Problem to solve: Identify all lines of the data containing the string "modification" and copy them.

(Entries taken from a collection)

────

MapMan bin: RNA processing > RNA modification > mRNA methylation > N6-methylated AMP degradation > N6-methylated-AMP deaminase (MAPDA/ADAL)
Species: Actinidia chinensis
Database: MapMan bin assignment (PLAZA 5.0)
Identifier: 16.5.8.4.1
Parent terms: is a RNA processing > RNA modification > mRNA methylation > N6-methylated AMP degradation

Genes assigned to this bin (1):
- Actinidia11847
# Lipid metabolism > glycerolipid metabolism > triacylglycerol biosynthesis > acyl-CoA:diacylglycerol acyltransferase activities > acyl-CoA:diacylglycerol acyltransferase (DGAT2)

Organism: Manihot esculenta
Source: MapMan bin assignment (MapMan store resource 540)

Genes assigned to this bin (2):
- LOC110611102 (diacylglycerol O-acyltransferase 2)
- LOC110629253 (diacylglycerol O-acyltransferase 2)

Identifier: 5.2.3.1.2
Parent terms: is a Lipid metabolism > glycerolipid metabolism > triacylglycerol biosynthesis > acyl-CoA:diacylglycerol acyltransferase activities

────

Task answer:
MapMan bin: RNA processing > RNA modification > mRNA methylation > N6-methylated AMP degradation > N6-methylated-AMP deaminase (MAPDA/ADAL)
Parent terms: is a RNA processing > RNA modification > mRNA methylation > N6-methylated AMP degradation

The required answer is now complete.